How to protect your organization with multi-factor authentication
The single best thing you can do to improve your organization’s cloud security is to turn on and enforce multi-factor authentication on all products that support it, especially your primary email and collaboration platform (as you may know, we recommend G Suite). This greatly reduces the harm that an attacker can do with stolen credentials.
While this may already seem like a requirement today, our data shows that the average company only has 37% of their employees using multi-factor authentication on their main G Suite accounts. And this number gets even worse for smaller and early-stage companies, where just 22% of employees at companies with less than 50 people have multi-factor authentication enabled.
If you are one of the organizations lagging behind with multi-factor authentication, our hope is that this straightforward guide will help you implement this powerful and simple security measure.
Why multi-factor authentication works
For those of you who aren’t aware, multi-factor authentication (sometimes abbreviated MFA, and often called two-factor authentication or 2FA) relies on the idea of requiring multiple types of identification. This allows services to ensure that when someone attempts to log in, it is the actual user, and not someone who has stolen a username and password.
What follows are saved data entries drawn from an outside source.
Paper: PMC8127234
Gene lists read by software from the paper's tables and supplementary files (Rummagene). Names were converted to human gene symbols, whatever the organism studied; row order is not kept.

Column: 12885_2021_8319_MOESM3_ESM.docx-0-Gene
Caption: survival analysis of 763 upregulated genes, and the impact of 120 genes (Supplementary Table **S2**)  Additional file 3: Supplementary Table S2 120 genes associated with PRCC overall survival
Genes (114): ABCD2 ADAM19 AIM2 AQP9 ART4 BLK BST2 C1R C1S CALHM2 CAMK4 CARMIL2 CCDC80 CCL19 CCL21 CD19 CD38 CD44 CD79A CD79B CD80 CD8A CLIC2 COL22A1 COL6A3 CP CPNE5 CPXM1 CREB3L1 CTHRC1 CXCL10 CXCL11 CXCL13 CXCR5 DCN DERL3 EFEMP1 EMILIN1 F13A1 FAP FCRL2 FCRL3 FCRL5 FCRLA FMO3 GBP4 GGT5 GPAT2 GPR174 GPR68 GRAMD1B GZMB HAPLN3 HEPH HLX HOPX HS3ST3A1 HSD11B1 HTR2B IL15RA IL21R IL6 INMT ISLR ITGA4 ITIH3 ITM2A KCNN4 KYNU LAG3 LEF1 LUM MFAP5 MGP MS4A1 MX2 NELL2 NIPAL4 NKG7 NRP2 OAS2 PDCD1 PDGFRA PNOC PODN POSTN POU2AF1 PRDM8 PRELP PRR5L PTGIR RFLNA RFTN1 S100B SELL SEMA6B SEMA7A SERPINA3 SERPINE1 SFRP1 SH2D2A SP140 SPIB ST8SIA4 STEAP4 STING1 TIGIT TMEM119 TNFRSF9 TSPAN8 UBD UCP2 VNN2 WNT10A

Column: 12885_2021_8319_MOESM2_ESM.docx-0-CREB3L1
Caption: volcano plots with the cutoffs of |Log2FC| > 1 and FDR < 0.05 (Fig. **S1**)  Additional file 2: Supplementary Table S1 763 upregulated common genes and 4 downregulated common genes between TCGA and GEO samples
Genes (744): A2M ABCB5 ABCD2 ABI3 ACAP1 ACKR1 ACP5 ACSL5 ADA2 ADAM19 ADAMDEC1 ADGRE1 ADGRE2 ADGRE3 ADH1B ADORA3 ADTRP AGAP2 AIF1 AIM2 ALK ALOX15B ALOX5AP AMPD1 ANKRD22 ANOS1 AOAH AP1S2 APOBR APOC1 APOC2 APOE APOL3 APOL4 AQP9 ARHGAP15 ARHGAP25 ARHGAP30 ARHGAP9 ARHGDIB ARL11 ART4 ASB2 ASCL2 ATP6V0D2 BASP1 BATF BCAT1 BCL2A1 BIN2 BIRC7 BLK BMF BST2 BTK C16orf54 C1QA C1QB C1QC C1QL4 C1R C1S C1orf162 C1orf54 C2 C3 C3AR1 C4BPA C5AR1 C5AR2 C7 CADM3 CALHM2 CALHM6 CAMK1G CAMK4 CAMP CARD16 CARD9 CARMIL2 CASS4 CBR3 CCDC69 CCDC80 CCL13 CCL18 CCL19 CCL2 CCL21 CCL22 CCL23 CCL3 CCL3L1 CCL4 CCL4L2 CCL5 CCL8 CCR1 CCR2 CCR4 CCR5 CCR7 CCRL2 CD14 CD163 CD163L1 CD180 CD19 CD1C CD1E CD2 CD200R1 CD207 CD209 CD226 CD244 CD247 CD27 CD28 CD300A CD300C CD300LB CD300LF CD33 CD36 CD37 CD38 CD3D CD3E CD3G CD4 CD40LG CD44 CD48 CD5 CD52 CD53 CD5L CD6 CD69 CD7 CD74 CD79A CD79B CD80 CD83 CD84 CD86 CD8A CD8B CD96 CDA CDH23 CEACAM21 CEBPA CELF2 CES1 CETP CFD CFH CFP CGNL1 CHD5 CHI3L1 CHI3L2 CHIT1 CHRDL1 CHRNA1 CIITA CIROZ CLEC10A CLEC12A CLEC2B CLEC4A CLEC4E CLEC7A CLIC2 CMKLR1 CNRIP1 COL22A1 COL6A3 COLEC12 CORO1A CP CPNE5 CPXM1 CR1 CRHBP CRTAC1 CRTAM CRYBB1 CSF1R CSF2RA CSF2RB CSF3R CST7 CSTA CTHRC1 CTLA4 CTSE CTSK CTSS CTSW CWH43 CXCL10 CXCL11 CXCL12 CXCL13 CXCL8 CXCL9 CXCR2 CXCR3 CXCR4 CXCR5 CXCR6 CYBB CYGB CYP2S1 CYRIA CYSLTR1 CYTH4 CYTIP DAPL1 DAPP1 DCANP1 DCN DCSTAMP DEF6 DERL3 DHRS9 DNAJC5B DNASE2B DOCK10 DOCK2 DOK2 DOK3 DPEP2 DTHD1 DUSP2 EFEMP1 EIF1AY ELFN1 ELMO1 EMB EMILIN1 EOMES EPSTI1 EVI2A EVI2B F13A1 FABP5 FAIM2 FAM180A FAM20A FAM78A FAP FASLG FCER1A FCER1G FCER2 FCGR1A FCGR2A FCGR2B FCGR2C FCGR3A FCGR3B FCMR FCN1 FCRL2 FCRL3 FCRL5 FCRL6 FCRLA FERMT3 FGA FGB FGD2 FGG FGR FLI1 FMO3 FOLR2 FOS FOSB FPR1 FPR2 FPR3 FUT7 FXYD5 FYB1 GAL3ST4 GAPT GAS7 GBP4 GBP5 GFI1 GGT5 GGTA1 GIMAP1 GIMAP2 GIMAP4 GIMAP5 GIMAP6 GIMAP7 GIMAP8 GLDN GLIPR1 GMFG GNA15 GNB4 GNG2 GNGT2 GPAT2 GPNMB GPR141 GPR171 GPR174 GPR18 GPR183 GPR34 GPR55 GPR65 GPR68 GPR82 GPR84 GPSM3 GRAMD1B GRAP2 GSDMA GSTA1 GSTA2 GTSF1 GZMA GZMB GZMH GZMK GZMM HAMP HAPLN3 HAVCR2 HCAR2 HCAR3 HCK HCLS1 HCST HENMT1 HEPH HGF HHEX HK3 HLA-DMA HLA-DMB HLA-DOA HLA-DOB HLA-DPA1 HLA-DPB1 HLA-DQA1 HLA-DQA2 HLA-DQB1 HLA-DQB2 HLA-DRA HLA-DRB1 HLA-DRB5 HLX HMOX1 HOPX HP HPSE HS3ST2 HS3ST3A1 HSD11B1 HTR2B HTR7 HTRA4 HVCN1 ICAM4 ICOS IFI30 IGF1 IGSF6 IKZF1 IKZF3 IL10 IL10RA IL12RB1 IL15RA IL16 IL1B IL1RN IL21R IL2RA IL2RB IL2RG IL34 IL6 IL7R INMT IRAG2 IRAK3 IRF4 IRF8 ISLR ITGA4 ITGAD ITGAL ITGAM ITGAX ITGB2 ITIH3 ITK ITLN1 ITM2A JAML JCHAIN KBTBD8 KCNAB2 KCNE1 KCNJ5 KCNMB1 KCNN4 KIF21B KLHL6 KLRB1 KLRK1 KRT36 KYNU LAG3 LAIR1 LAPTM5 LAT2 LCK LCP1 LCP2 LEF1 LGALS12 LGALS9 LGALS9C LILRA1 LILRA2 LILRA4 LILRA5 LILRA6 LILRB1 LILRB2 LILRB3 LILRB4 LILRB5 LOXL3 LPAR5 LPL LRRC2 LRRC25 LSP1 LST1 LTB LTF LUM LY75 LY86 LY9 LY96 LYL1 LYZ MAFB MAN1C1 MAP4K1 MARCO MATK MCEMP1 MCHR1 ME1 MEI1 MELTF MFAP5 MFNG MFSD2A MGP MILR1 MLPH MMP2 MMP9 MNDA MPEG1 MRC1 MS4A1 MS4A4A MS4A6A MS4A7 MSR1 MX2 MYO1F MYO1G NAALADL1 NCF1 NCF2 NCF4 NCKAP1L NCR3 NELL2 NFAM1 NINJ2 NIPAL4 NKAIN4 NKG7 NLRC4 NLRP1 NLRP12 NLRP3 NMRK2 NNMT NOD2 NPL NRP2 NRROS OAS2 OLFML3 OLR1 OSCAR OSM OTOA P2RX1 P2RX7 P2RY10 P2RY13 P2RY8 PALD1 PARP15 PARVG PCED1B PDCD1 PDCD1LG2 PDE1B PDE4B PDGFRA PDPN PEAK3 PECAM1 PID1 PIK3CG PIK3R5 PIK3R6 PILRA PKD2L1 PLA2G2D PLA2G7 PLAC8 PLAUR PLB1 PLCB2 PLD4 PLEK PLEKHO1 PLIN2 PNOC PODN POSTN POU2AF1 POU2F2 PPP1R16B PRAM1 PRDM1 PRDM8 PRELP PREX1 PRF1 PRKCB PRKCH PRR5L PSTPIP1 PTAFR PTCRA PTGDR PTGDS PTGER4 PTGIR PTGS1 PTGS2 PTPN22 PTPN7 PTPRC PYHIN1 RAB42 RAMP1 RARRES1 RASAL3 RASGRP2 RASGRP4 RASSF2 RASSF5 RBP1 RCSD1 REG1A REG1B REG3G RFLNA RFTN1 RGS1 RGS18 RHOH RIPK3 RNASE1 RNASE2 RNASE6 ROR2 RTN1 RUBCNL RUNX3 S100A4 S100A8 S100A9 S100B S1PR4 SAA1 SAA2 SAMSN1 SASH3 SCIMP SCML4 SDS SELENOM SELL SELP SELPLG SEMA6B SEMA7A SERPINA3 SERPINE1 SERPINF1 SFRP1 SH2D1A SH2D2A SIDT1 SIGLEC1 SIGLEC10 SIGLEC11 SIGLEC14 SIGLEC5 SIGLEC7 SIGLEC8 SIGLEC9 SIRPB2 SIRPG SIT1 SLA SLAMF1 SLAMF6 SLAMF7 SLAMF8 SLC13A3 SLC15A3 SLC1A3 SLC24A4 SLC29A3 SLC2A3 SLC2A5 SLC37A2 SLC38A5 SLC43A1 SLC43A3 SLC7A7 SLC7A8 SLC9A9 SLCO2B1 SLFN12L SNCA SNX20 SOWAHD SP140 SPI1 SPIB SPN SRGN ST8SIA1 ST8SIA4 STAB1 STEAP4 STING1 STX11 SVEP1 SYNE3 TAC1 TAGAP TASL TBC1D10C TBX21 TBXAS1 TCL1A TESPA1 TEX11 THEMIS TIAM1 TIFAB TIGIT TIPE2 TLR10 TLR4 TLR7 TLR8 TM4SF19 TM6SF1 TMC8 TMEM119 TMEM150B TMEM156 TMEM255A TMEM273 TMEM52B TNFRSF13B TNFRSF17 TNFRSF1B TNFRSF8 TNFRSF9 TNFSF13B TNFSF8 TNNI2 TPRG1 TRAF3IP3 TRAT1 TREM1 TREM2 TRIM63 TRPM2 TRPV2 TSPAN8 TYROBP UBASH3A UBD UCP2 UTY VAV1 VNN1 VNN2 VSIG4 WAS WDFY4 WNT10A XCL1 XCL2 ZAP70 ZBP1 ZC3H12D ZFY ZNF804A ZNF831

Column: 12885_2021_8319_MOESM5_ESM.docx-0-Gene
Caption: regression analysis has approved all of 22 genes were significantly with OS (Supplementary Table **S3**)  Additional file 5: Supplementary Table S3 Univariate cox proportional hazard regression analysis of 22 genes based on TCGA database
Genes (17): CCL19 CCL21 CD19 CD38 CD44 CD80 CXCL10 CXCL13 CXCR5 GZMB IL21R IL6 ITGA4 LAG3 PDCD1 SELL TNFRSF9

Since, as always, we want to employ people-first security (and not drive our users insane), most services just require two forms of authentication (hence 2FA being a common acronym). By requiring the user to provide two different types of evidence, 2FA makes credential theft and forgery significantly harder.
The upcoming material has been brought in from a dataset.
Paper: PMC8997447
Gene lists read by software from the paper's tables and supplementary files (Rummagene). Names were converted to human gene symbols, whatever the organism studied; row order is not kept.

Column: cells-11-01086.nxml--Human_Homolog_Involved_in_Autophagy
Caption: understanding of autophagy in fission yeast, with a particular emphasis on the autophagy machinery (**Table 1**)  Autophagy factors in S. pombeULK1FIP200−ATG13ATG101ATG9A/BVPS34VPS15ATG14Beclin 1NRBF2ATG2A/BWIPI2WIPI4ATG12ATG7ATG10ATG5ATG16L1/2LC3 and GABARAPATG4A-DATG3NBR1
Genes (16): ATG10, ATG101, ATG12, ATG13, ATG14, ATG3, ATG5, ATG7, NBR1, NRBF2, PIK3C3, PIK3R4, RB1CC1, ULK1, WDR45, WIPI2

Here are the common types of authentication you will be asked to offer:
- Knowledge: Something you (and hopefully only you) know. A good example is a password or passphrase.
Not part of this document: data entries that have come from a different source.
Source: Rummagene, which extracts columns of genes from supplementary tables. Genes are given as human symbols even where the study used another organism, and not in the table's order.

Genes (14): CCL8, CXCL9, IRF7, CXCL12, IFIT2, MX1, TFRC, FKBP5, SELL, CXCR4, PDK4, SQLE, PI3, CCL28
Column: 1741-7007-7-79.nxml--Unnamed_0
Caption: direction and magnitude of fold change correlated well with the Affymetrix microarray results (Table **6**)  Verification of microarray results by Real-time PCRGeneFKBP5IRF7IRP6MT1JMXPDK4SQLECCL8CXCL12CXCL9TFRCSELLCXCR4CCL28PI3IFIT2

Genes (54): LYVE1, NANS, FDPS, MVK, DNPEP, SREBF1, IFI44L, RBP4, IDI1, SPINK5, AGPAT2, GSTA1, PDK4, DHCR7, DHCR24, FASN, NSDHL, TLR2, HMGCS1, ABCA1, PDE5A, NRXN1, HBA1, USP18, MAP6, DDX5, HBB, PARP12, FDFT1, GBP2, CACNA2D1, SCD, HERC6, KLF9, APOA2, AGTR1, MSMO1, SLC39A10, SC5D, CYP51A1, GABARAPL1, UBE2L6, STARD10, INSIG1, MVD, IRF7, CSTA, SIGMAR1, ZNF507, EBP, SP140, RNF213, TCP1, IFI27L2
Column: 1741-7007-7-79-S2.DOC-0-Day_5_IR_vs_OUT_4
Caption: ≤ fold change ≥ 2 at the neonatal stage (Figure 6 and Additional file **2A**)  Additional file 2Transcripts differentially expressed between treatments at all three time-points. Differentially expressed genes at each time point are shown for the comparison IR versus OUT, and IN versus OUT (P < 0.01, -2 ≤ fold change ≥ 2, N = 6)  Click here for file

Genes (80): SLC6A4, SLC2A14, CBR1, KRAS, DPEP1, MX2, MRC1, HLA-G, IFIT3, EBP, PML, CYP51A1, ISG20, TCP1, CTSL, HPR, CCL8, PDK4, IDI1, ANGPTL4, TREX1, CNDP1, ENPP6, CA7, IFITM3, ZBP1, ISG15, SLC39A4, DHCR7, PLAC8, LDLR, CD86, ETV7, NMI, FASN, KCTD8, SQLE, FDFT1, MVD, HMGCR, FMO1, PSMB8, INSIG1, UGT2B17, HSD11B2, CXCL9, CCL28, BTG2, LRRC15, C4BPA, PFKFB3, IFIT2, SNX10, ACACA, HLCS, GBP2, CAPRIN2, HLA-B, AGTR1, TP53INP2, SCD, RORC, SH3BP5, SC5D, CCR5, IRF7, MT2A, FZD4, CSTA, PMP22, TFRC, IFIH1, PHF11, FRMPD4, HMGCS1, FRMD3, FDPS, CD5L, MSMO1, CCL2
Column: 1741-7007-7-79-S2.DOC-1-Day_28_IR_vs_OUT_4

Genes (46): CLEC3B, CD8A, PDXP, RSBN1L, LRRC15, FMO5, ARHGEF3, PER3, PTGR1, LCP1, STX11, COPG1, MYO1D, AGT, APLP2, CTBS, CD82, PDK4, PIGR, AQP1, ABHD4, TCEA2, BMAL1, PIK3CG, PER2, EMP1, EGR1, SELL, LY96, CXCL9, PLOD1, LCP2, CYP2C18, ACP2, FAAH, TEF, CEBPB, REEP5, TEC, COL14A1, COL1A2, SEC14L2, MBNL1, PRKN, CTTNBP2, DENND1B
Column: 1741-7007-7-79-S2.DOC-2-Day_56_IR_vs_OUT_4

Genes (12): PCDH9, CACNA2D1, CXCL9, H1-3, LPL, TFRC, BDH2, RNF213, STARD10, ZBP1, DBI, GPC1
Column: 1741-7007-7-79-S2.DOC-3-Day_5_IN_vs_OUT_4

Genes (31): TXNRD1, ENC1, DNASE2, GGA2, OVOL1, MYH14, GADD45G, NIBAN2, AMPD3, DDIT4, PMP22, ARL6IP5, TJAP1, RB1, TMPRSS15, TNK1, ABCG2, SLC3A1, PDE1B, LTBR, CCR1, CNKSR1, ZZEF1, PTGES, PCSK5, FKBP14, LZTFL1, GSTA4, RGS5, CXCR4, ECE2
Column: 1741-7007-7-79-S2.DOC-4-Day_28_IN_vs_OUT_4

Genes (58): FCER1A, RNF123, HERC6, CPT1A, MAPRE2, PMP22, DMBT1, PREB, ADAMTS12, ACADVL, OAS1, RNF121, GALE, RAB3C, COL18A1, PNPT1, SEMA6A, CLEC3B, MMP1, SYTL4, IFRD1, ST8SIA4, VRK3, RIGI, UGGT2, CCL8, LGALS9, AQP1, ZBP1, TRIM21, PRKAR2A, COBLL1, CYP2C18, ECI2, AGPAT2, GNB5, BPI, EHF, SELL, PLIN2, HYAL1, TFRC, C5, ZDHHC9, AIFM2, SLC25A20, ADCK5, LYZ, KDELR3, IFIT2, LRP1, AGT, RSBN1L, PI3, PCDH15, STAU2, SLC23A1, DHRS4
Column: 1741-7007-7-79-S2.DOC-5-Day_56_IN_vs_OUT_4

Paper: PMC2785767
Paper: PMC4915096
Gene lists read by software from the paper's tables and supplementary files (Rummagene). Names were converted to human gene symbols, whatever the organism studied; row order is not kept.

Column: 40303_2016_17_MOESM2_ESM.xls-Analysis_parameters-Unnamed_1
Genes (87): ABCA4, ALAS2, ANGPTL6, AQP1, ASPA, BAIAP3, BASP1, BIRC7, CA12, CAMKV, CARTPT, CBLN2, CLEC7A, CLIC6, CPNE5, CPNE6, CRB2, CRH, CRHR2, DGKK, DLK1, ECRG4, EMID1, EN1, ENPP2, F2R, F5, FAM107A, FAM117A, FOLR1, GABRA2, GABRA5, GABRQ, GDA, GPC5, GPR26, GPX3, HIF3A, HMCN1, IGFBP2, IGFN1, IL33, KCNC2, KCNE2, KCNH5, KCNK5, KCTD4, KL, LARS2, LHX9, MEIS2, MFRP, MSX1, MYBPC1, MYO5B, NDST4, NGEF, PAK6, PNPLA7, PXDN, RASGRF2, SERTM1, SGK1, SHOX2, SIX3, SLC17A6, SLC37A1, SLC5A5, SLC6A11, SLIT1, SLN, SNCG, SST, TAC1, TACR1, TACR3, TAFA1, TCF7L2, TMEM150B, TMEM72, TMPRSS3, TNNI3, TRIM36, TTR, VIP, YES1, ZCCHC12

Column: 40303_2016_17_MOESM2_ESM.xls-Upstream_Regulators-Unnamed_2
Genes (187): ABL1, ACE, ACO1, ACVR1, ADAM12, ADCYAP1, ALAS2, ALX3, APLN, APP, ATF2, BACE1, BDNF, BPTF, BRD2, BRD3, C1QL1, CA9, CARTPT, CCL25, CCL5, CD79A, CD79B, CD8A, CDKN3, CHD4, CLEC11A, CNR1, CNTF, CREB1, CREB5, CRH, CRHBP, CTNNB1, CYP11A1, DIO2, DRD1, EPO, ERBB3, ERBB4, ESR1, ESR2, ETV6, EVX1, FGF19, FGF23, FGFR2, FOLR1, FOS, FOXA1, FOXA2, GABRA1, GATA1, GATA5, GBX2, GDF2, GDNF, GHR, GHRL, GNG2, GPNMB, HBB, HBG1, HES1, HIPK2, HNRNPA2B1, HOXA10, HTR2C, HTR4, HTT, IL10RA, IL11, IL1A, IL1RN, IL6, IL6R, IREB2, ISL1, ITGA5, ITGB4, JUN, KCNE3, KCNK9, KCNMA1, KLF1, LCTL, LEP, LMAN1, LNX2, LRP2, LTBR, MAP2K3, MAPK11, MAPK14, MAPK8, MAPK9, MBD2, MECP2, MEIS1, MESP1, MLLT3, MME, MTA1, MYOD1, NAP1L1, NCOA6, NEB, NEUROG1, NEUROG3, NFE2L2, NFKBIA, NFYC, NGF, NKX2-1, NOTCH1, NPY, NPY2R, NR3C1, NRG1, NTF3, OTP, OTX1, OTX2, OXT, P2RY14, PAX9, PBX1, PCBP1, PCSK2, PDE10A, PDX1, PDZK1, POU4F1, POU5F2, PPP3R1, PPP5C, PRDM16, PRKACB, PRKAG3, PRKCG, PSEN1, PSEN2, PTEN, PTPN11, PTPRS, PTTG1IP, RAP1A, RBBP4, RBBP7, RCOR1, RELB, REST, RHO, RYBP, S100A8, S100A9, SCGN, SCT, SECISBP2, SEPHS1, SERPIND1, SIM1, SLC18A2, SLCO1C1, SMARCA1, SOD1, SOX8, SPOP, SREBF1, SRF, STAR, TAC1, TCF4, TGFB1, TLE4, TLE5, TLX1, TLX3, TNF, TNNI1, TRH, TRIM28, TRPA1, TSHB, TSHR, VSX1, ZFP57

- Possession: Something only you have access to. The most common is a smartphone. Many 2FA-enabled services will ask you to submit your phone number and receive one-time-use codes that serve as your second piece of identification.
- Inherence: Something only you are. You’re probably most familiar with fingerprints, which are increasingly being used as an authentication factor via smartphones. Retina and other biometric factors are also beginning to become popular.
In most cases, a combination of knowledge and possession will be required of your users to sign in to a service that has implemented 2FA.
To put a finer point on it, the 2016 Verizon DBIR found that 63% of confirmed data breaches leveraged weak, default, or stolen passwords. With multi-factor authentication in place, stealing a password isn’t enough to allow criminals to break into your accounts.
Another benefit of implementing strong Google-based multi-factor authentication, should you go that route, is that many SaaS products are increasingly supporting Google Single Sign-on, which means that if you enforce MFA for Google, you’ll automatically get those benefits for all apps that use Google SSO.
How to implement multi-factor authentication with G Suite
Alright, let’s get down to brass tacks. Google has recently improved the process of enforcing MFA across your organization. Here’s a step-by-step walkthrough of the process:
- First, set up two-step verification for your entire domain.
- Next, turn on Two-Step Verification Enforcement for your entire domain.
- When you do this, you’ll have to create a work-around for new employees and contractors: For new employees, you can create a “waiting period” by going to Under Security -> Advanced Security Settings under 2-Step Verification, you can set an enrollment period after a new account is created. For contractors, you’ll need to create an “Exception Group.” This requires quite a few steps, but it will allow members of that group to login without two-step verification.
- Google’s default second factor is the Google app on mobile devices, which is a very user-friendly authentication step (a notification simply pops up on the smartphone to ask whether the user is approving this sign in). This is recommended over the more traditional SMS-based second factor, because it is both simpler and more secure.
People-first multi-factor authentication
As we’ve mentioned before, a security protocol is only valuable if it is simple and straightforward for your users to apply. Otherwise, they will try to get around it, and if they can’t, you’ll lose productivity and efficiency (and possibly have some rather unhappy users on your hands). Multi-factor authentication, when implemented intelligently, makes it simple for your users to prove they are who they say they are when they log in to business-critical services, protecting your organization without creating unnecessary hassle.